Anche il ministro definisce questa una “flessibilità cattiva”. L’ipotesi è di ricondurre queste figure nell’ambito di un rapporto di lavoro dipendente, ma il problema è che sono un numero enorme, tra i 4 e i 5 milioni. Così si pensa a limitare questo passaggio in base ad alcune caratteristiche specifiche: che lavorino per un solo committente o comunque ricavino da un solo rapporto oltre i tre quarti del reddito, e inoltre al di sotto di una soglia definita: l’ipotesi iniziale era di 40-50.000 euro, ma ci sarebbero rientrati praticamente tutti, così si pensa, in via sperimentale, a una soglia di 18.000 euro. Ci rientrerebbero circa due milioni di lavoratori.

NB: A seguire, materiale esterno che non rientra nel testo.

AGORA2 Bacillus cereus BAG5O 1: Methionine and cysteine metabolism
Organism: Bacillus cereus BAG5O 1
38 reactions and 81 genes.

- 2-Hydroxy-3-keto-5-methylthiopentenyl-1-phosphate => 2,3-diketo-5-methylthio-1-phosphopentane in the cytosol. 2-Hydroxy-3-keto-5-methylthiopentenyl-1-phosphate isomerase (EC 5.3.2.5), encoded by WP_000014211.1 or IEC_RS16060. MetaNetX MNXR20759.
- 2,3-diketo-5-methylthio-1-phosphopentane + H2O => 1,2-Dihydroxy-5-(Methylthio)Pent-1-En-3-One + H+ + phosphate in the cytosol. Acireductone Synthase (Homo Sapiens), encoded by IEC_RS16065 or WP_000027453.1. MetaNetX MNXR71471.
- 1,2-Dihydroxy-5-(Methylthio)Pent-1-En-3-One + O2 => 2-keto-4-methylthiobutyrate + Formate + H+ in the cytosol. Acireductone Dixoygenase 1 (Homo Sapiens), encoded by IEC_RS16075. MetaNetX MNXR81721.
- 2-keto-4-methylthiobutyrate + L-glutamate => 2-Oxoglutarate + L-methionine in the cytosol. 2-keto-4-methylthiobutyrate transamination (EC 2.6.1.5, 2.6.1.57), encoded by IEC_RS16055. KEGG R07396; MetaNetX MNXR95923.
- ATP + H2O + L-methionine => S-Adenosyl-L-methionine + phosphate + Diphosphate in the cytosol. Methionine Adenosyltransferase (EC 2.5.1.6), encoded by IEC_RS19715. Rhea 21083; KEGG R00177; MetaNetX MNXR101407.
- 5 Methyltetrahydropteroyltri L glutamate + S-Adenosyl-L-homocysteine + H+ <=> S-Adenosyl-L-methionine + Tetrahydropteroyltri L glutamate in the cytosol. Methyltransferase (EC 2.1.1.-), encoded by IEC_RS15885. MetaNetX MNXR29256.
- S-Adenosyl-L-methionine + DNA cytosine => S-Adenosyl-L-homocysteine + DNA 5-methylcytosine + H+ in the cytosol. S-Adenosyl-L-methionine DNA cytosine-5--methyltransferase, encoded by IEC_RS17740. MetaNetX MNXR59724.
- S-Adenosyl-L-homocysteine + H2O <=> Adenosine + L-homocysteine in the cytosol. Adenosylhomocysteinase (EC 3.3.1.1), encoded by WP_000798728.1 or IEC_RS24785 or WP_000816780.1 or WP_000844920.1 or IEC_RS04165 or WP_000806314.1 or IEC_RS10550 or WP_000609833.1 or IEC_RS17170 or WP_001007270.1 or IEC_RS10555 or WP_001001100.1 or WP_000709520.1 or IEC_RS21270. MetaNetX MNXR578.
- O-Acetyl-L-homoserine + Reduced thioredoxin + thiosulfate(2-) <=> Acetate + H+ + L-homocysteine + Sulfite + Oxidized thioredoxin in the cytosol. O-Acetyl-L-homoserine acetate-lyase (EC 2.5.1.49), encoded by IEC_RS17155 or IEC_RS28805 or IEC_RS22740. MetaNetX MNXR93985.
- O-Acetyl-L-serine + Reduced thioredoxin + thiosulfate(2-) <=> Acetate + L-cysteine + H+ + Sulfite + Oxidized thioredoxin in the cytosol. cysteine synthase (Thiosulfate) (EC 2.5.1.47), encoded by WP_000636772.1 or IEC_RS23520 or IEC_RS10440 or IEC_RS05035 or WP_001103866.1. MetaNetX MNXR82091.
- L-cysteine + H2O => Hydrogen sulfide + Ammonium + Pyruvate in the cytosol. Cysteine Desulfhydrase (EC 4.4.1.1), encoded by IEC_RS17725 or (WP_000122271.1 or IEC_RS17160 or IEC_RS20435 or WP_001201921.1 or WP_001175860.1). MetaNetX MNXR82085.
- O-Acetyl-L-homoserine + Hydrogen sulfide => Acetate + H+ + L-homocysteine in the cytosol. O-acetylhomoserine (thiol)-lyase (EC 2.5.1.49), encoded by 1053188.3.4641.peg. MetaNetX MNXR30666.
- L-homocysteine + L-serine => L-cystathionine + H2O in the cytosol. Cystathionine Beta-Synthase (EC 4.2.1.22), encoded by 1053188.3.1016_5.peg or 1053188.3.2139_5.peg or 1053188.3.3644_8.peg or 1053188.3.4790_5.peg. Rhea 10115; KEGG R01290; MetaNetX MNXR97019.
- L-cystathionine + H2O => 2-Oxobutanoate + L-cysteine + Ammonium in the cytosol. Cystathionine G-Lyase (EC 4.4.1.1), encoded by IEC_RS17725. Rhea 14008; KEGG R01001; MetaNetX MNXR97012.
- O-Acetyl-L-homoserine + L-cysteine => Acetate + L-cystathionine + H+ in the cytosol. O-Acetyl-L-homoserine succinate-lyase (adding cysteine) (EC 2.5.1.48), encoded by 1053188.3.3529.peg. MetaNetX MNXR79604.
- L-cystathionine + H2O => L-homocysteine + Ammonium + Pyruvate in the cytosol. cystathionine b-lyase (EC 4.4.1.8), encoded by 1053188.3.3530_18.peg. MetaNetX MNXR93712.
- 5-Methyltetrahydrofolate + L-homocysteine => H+ + L-methionine + 5,6,7,8-Tetrahydrofolate in the cytosol. Methionine Synthase (EC 2.1.1.13), encoded by 1053188.3.3527.peg. Rhea 11175; KEGG R00946; MetaNetX MNXR101481.
- H2O + L-methionine => 2-Oxobutanoate + Methanethiol + Ammonium in the cytosol. methionine g lyase (EC 4.4.1.11), encoded by WP_001046631.1. MetaNetX MNXR83302.
- L-methionine <=> 2-Aminobut-2-enoate + Methanethiol in the cytosol. L-methionine methanethiol-lyase, encoded by WP_001046631.1.
- L-Methionine Sulfoxide + Reduced thioredoxin <=> H2O + L-methionine + Oxidized thioredoxin in the cytosol. L-methionine-S-oxide reductase, reversible (EC 1.8.4.13, 1.8.4.14), encoded by IEC_RS05090 or IEC_RS22895. MetaNetX MNXR83306.
- 5 Methyltetrahydropteroyltri L glutamate + L-homocysteine => L-methionine + Tetrahydropteroyltri L glutamate in the cytosol. 5 methyltetrahydropteroyltriglutamate homocysteine S methyltransferase (EC 2.1.1.14), encoded by 1053188.3.3268_18.peg. MetaNetX MNXR7613.
- 3-Sulfolactate <=> H+ + Pyruvate + Sulfite in the cytosol. 3-sulfolactate bisulfite-lyase, encoded by IEC_RS29075 or IEC_RS00510 or IEC_RS21780 or IEC_RS11485.
- 3-mercaptopyruvate + Sulfite => Pyruvate + thiosulfate(2-) in the cytosol. 3-Mercaptopyruvate:Cyanide Sulfurtransferase (EC 2.8.1.2), encoded by IEC_RS16455. Rhea 21743; KEGG R03105.
- L-cysteine + O-Succinyl-L-homoserine <=> L-cystathionine + H+ + Succinate in the cytosol. O-succinylhomoserine lyase reversible (EC 4.2.99.9), encoded by IEC_RS17155 or WP_000103907.1. MetaNetX MNXR15065.
- O-Acetyl-L-serine + Hydrogen sulfide => Acetate + L-cysteine + H+ in the cytosol. cysteine synthase (EC 2.5.1.47), encoded by 1053188.3.1016_5.peg or 1053188.3.2139_5.peg or 1053188.3.3644_8.peg or 1053188.3.4790_5.peg. MetaNetX MNXR30965.
- Hydrogen sulfide + O-Succinyl-L-homoserine => H+ + L-homocysteine + Succinate in the cytosol. O-succinylhomoserine lyase (H2S), irreversible (EC 4.2.99.9), encoded by IEC_RS22740 or IEC_RS28805. MetaNetX MNXR32404.
- S-Adenosyl-L-homocysteine + H2O <=> Adenine + S-Ribosyl-L-homocysteine in the cytosol. S-adenosylhomocysteine nucleosidase reversible (EC 3.2.2.9), encoded by (IEC_RS10100 or IEC_RS05160 or IEC_RS08620 or IEC_RS17735 or WP_000742447.1) and (WP_002106256.1 or IEC_RS05160 or IEC_RS10100 or IEC_RS17735 or IEC_RS08620). MetaNetX MNXR579.
- S-Ribosyl-L-homocysteine => 4,5-dihydroxy-2,3-pentanedione + L-homocysteine in the cytosol. S-ribosylhomocysteine cleavage enzyme (EC 4.4.1.21), encoded by WP_001141371.1 or IEC_RS19845. MetaNetX MNXR4623.
- S-Adenosyl-L-methionine + (S)-Corytuberine <=> S-Adenosyl-L-homocysteine + Magnoflorine in the cytosol. S-adenosyl-L-methionine:(S)-corytuberine N-methyltransferase, encoded by IEC_RS02235 or WP_000428841.1.
- 3 S-Adenosyl-L-methionine <=> 3 5-Methylthioadenosine + 4 H+ + Nicotianamine in the cytosol. S-adenosyl-L-methionine:S-adenosyl-L-methionine 3-amino-3-carboxypropyltransferase, encoded by WP_000636772.1 or IEC_RS10440 or IEC_RS23520 or IEC_RS05035 or WP_001103866.1.
- Acetyl-CoA + L-homoserine <=> O-Acetyl-L-homoserine + CoA in the cytosol. homoserine O-trans-acetylase (EC 2.3.1.31), encoded by 1053188.3.4013.peg. MetaNetX MNXR3046.
- L-homoserine + Succinyl-CoA => CoA + O-Succinyl-L-homoserine in the cytosol. homoserine O-succinyltransferase (EC 2.3.1.46), encoded by 1053188.3.4640.peg. MetaNetX MNXR3051.
- H2O + O-Succinyl-L-homoserine => 2-Oxobutanoate + H+ + Ammonium + Succinate in the cytosol. O-succinylhomoserine lyase (elimination), encoded by IEC_RS17155 or WP_000103907.1.
- 3-Mercaptolactate + NAD+ <=> H+ + 3-mercaptopyruvate + NADH in the cytosol. 3-Mercaptolactate:NAD+ Oxidoreductase (EC 1.1.1.27), encoded by WP_000715347.1 or IEC_RS20245 or WP_000715319.1 or IEC_RS05610 or WP_000828231.1 or IEC_RS20865. MetaNetX MNXR69411.
- hydrogen cyanide + 3-mercaptopyruvate => H+ + Pyruvate + thiocyanate in the cytosol. 3-Mercaptopyruvate Sulfurtransferase (EC 2.8.1.2), encoded by IEC_RS16455. KEGG R03106; MetaNetX MNXR101422.
- Phosphoadenosine phosphosulfate + Reduced thioredoxin => 2 H+ + adenosine 3,5-bismonophosphate(4-) + Sulfite + Oxidized thioredoxin in the cytosol. RE3009C, encoded by IEC_RS03345 and IEC_RS03345. MetaNetX MNXR83571.
- Acetyl-CoA + L-serine => O-Acetyl-L-serine + CoA in the cytosol. Serine acetyltransferase (EC 2.3.1.30), encoded by 1053188.3.3245_3.peg or 1053188.3.4811_1.peg. MetaNetX MNXR4808.
- L-serine => Ammonium + Pyruvate in the cytosol. L-Serine Ammonia-Lyase Ec:4.3.1.17, encoded by (IEC_RS28955 or IEC_RS05395 or IEC_RS16570) and (IEC_RS16565 or IEC_RS05400). MetaNetX MNXR84190.

Genes: IEC_RS15885, WP_000798728.1, IEC_RS24785, WP_000816780.1, WP_000844920.1, IEC_RS04165, WP_000806314.1, IEC_RS10550, WP_000609833.1, IEC_RS17170, WP_001007270.1, IEC_RS10555, WP_001001100.1, WP_000709520.1, IEC_RS21270, IEC_RS10100, IEC_RS05160, IEC_RS08620, IEC_RS17735, WP_000742447.1, WP_002106256.1, 1053188.3.4641.peg, IEC_RS17155, IEC_RS28805, IEC_RS22740, IEC_RS17740, IEC_RS02235, WP_000428841.1, WP_000636772.1, IEC_RS10440, IEC_RS23520, IEC_RS05035, WP_001103866.1, IEC_RS17725, WP_000122271.1, IEC_RS17160, IEC_RS20435, WP_001201921.1, WP_001175860.1, 1053188.3.1016_5.peg, 1053188.3.2139_5.peg, 1053188.3.3644_8.peg, 1053188.3.4790_5.peg, 1053188.3.3530_18.peg, IEC_RS16075, IEC_RS16065, WP_000027453.1, WP_000014211.1, IEC_RS16060, IEC_RS16455, 1053188.3.4013.peg, 1053188.3.4640.peg, WP_000715347.1, IEC_RS20245, WP_000715319.1, IEC_RS05610, WP_000828231.1, IEC_RS20865, IEC_RS19715, 1053188.3.3529.peg, WP_001046631.1, 1053188.3.3527.peg, IEC_RS05090, IEC_RS22895, 1053188.3.3268_18.peg, IEC_RS03345, WP_001141371.1, IEC_RS19845, 1053188.3.3245_3.peg, 1053188.3.4811_1.peg, WP_000103907.1, IEC_RS29075, IEC_RS00510, IEC_RS21780, IEC_RS11485, IEC_RS16055, IEC_RS28955, IEC_RS05395, IEC_RS16570, IEC_RS16565, IEC_RS05400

Il timore è che l’aumento di costo possa provocare una perdita di posti di lavoro. Un’ipotesi avanzata dal senatore Pd Pietro Ichino è di mantenere il livello contributivo al 27,6% invece del 33% standard, estendendo questa aliquota ridotta a tutti i dipendenti al di sotto di una determinata età; ipotesi che però, con il sistema contributivo, ridurrebbe l’importo della futura pensione. E che comunque appare in contraddizione con quanto i sindacati, ma anche il ministro, hanno enunciato: i precari devono costare di più, in modo che il loro utilizzo risponda ad esigenze effettive e non sia solo una scappatoia per ridurre il costo del lavoro (come ora). “Si potrebbe stabilire – dice Flammoni – che il maggior costo possa essere restituito se il lavoratore viene poi stabilizzato”.
Qui però ci si scontra con i veti della parte imprenditoriale. La Confindustria non vuole sentir parlare di limitazioni sui contratti a tempo determinato, né di aumento del loro costo. L’ipotesi iniziale Fornero era di portare il carico fiscale-contributivo su questi contratti al 45% , ma sembra ormai tramontata. Si parla di lasciare invariato il costo per i primi tre anni, aumentandolo solo se c’è un rinnovo ulteriore, ma di poco, al massimo qualche decimale: praticamente non cambierebbe nulla. Sugli altri contratti atipici, poi, c’è la rivolta delle associazioni imprenditoriali in cui pesano di più le piccole imprese, che sono quelle che ne fanno un uso maggiore.
Il rebus delle risorse.Se queste misure riguarderebbero soprattutto i giovani, c’è invece una proposta Cisl per chi è più avanti con l’età: il part-time in uscita, applicabile negli ultimi 5 anni di lavoro o dopo i 60 anni. “Certo – osserva Giorgio Santini, segretario generale aggiunto Cisl – ci sarebbe una riduzione di salario, ma la nostra proposta prevede contributi figurativi in modo da evitare ripercussioni negative sulla pensione”.
Il problema vero, alla fine, è quello delle risorse, sul quale infatti la trattativa era entrata in stand-by. Gli attuali ammortizzatori, finanziati dalle imprese (non tutte) e dai lavoratori, costano 8 miliardi e mezzo. Susanna Camusso ha affermato che per dar vita a un sistema di protezione universale come quello ipotizzato si dovrebbe arrivare a 15. Nessuno sa dove si possa trovare una cifra del genere, ma è chiaro che per poter proseguire la trattativa il governo non potrà cavarsela con qualche centinaio di milioni. Anche perché il futuro prossimo dell’occupazione continua ad essere nero.